■ Instructions for the task:
Reduce the material below to its lines containing "Networks".

■ Source data:
※ ※ ※
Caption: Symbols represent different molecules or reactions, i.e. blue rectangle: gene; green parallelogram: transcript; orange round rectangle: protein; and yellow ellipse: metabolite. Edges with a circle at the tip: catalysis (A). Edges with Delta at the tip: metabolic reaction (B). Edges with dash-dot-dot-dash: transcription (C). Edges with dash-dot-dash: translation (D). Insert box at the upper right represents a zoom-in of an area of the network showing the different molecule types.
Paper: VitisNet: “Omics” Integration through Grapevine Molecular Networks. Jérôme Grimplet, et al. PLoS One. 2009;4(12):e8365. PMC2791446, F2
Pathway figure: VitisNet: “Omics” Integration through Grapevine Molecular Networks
※ ※ ※
■ Task result:
Paper: VitisNet: “Omics” Integration through Grapevine Molecular Networks. Jérôme Grimplet, et al. PLoS One. 2009;4(12):e8365. PMC2791446, F2
Pathway figure: VitisNet: “Omics” Integration through Grapevine Molecular Networks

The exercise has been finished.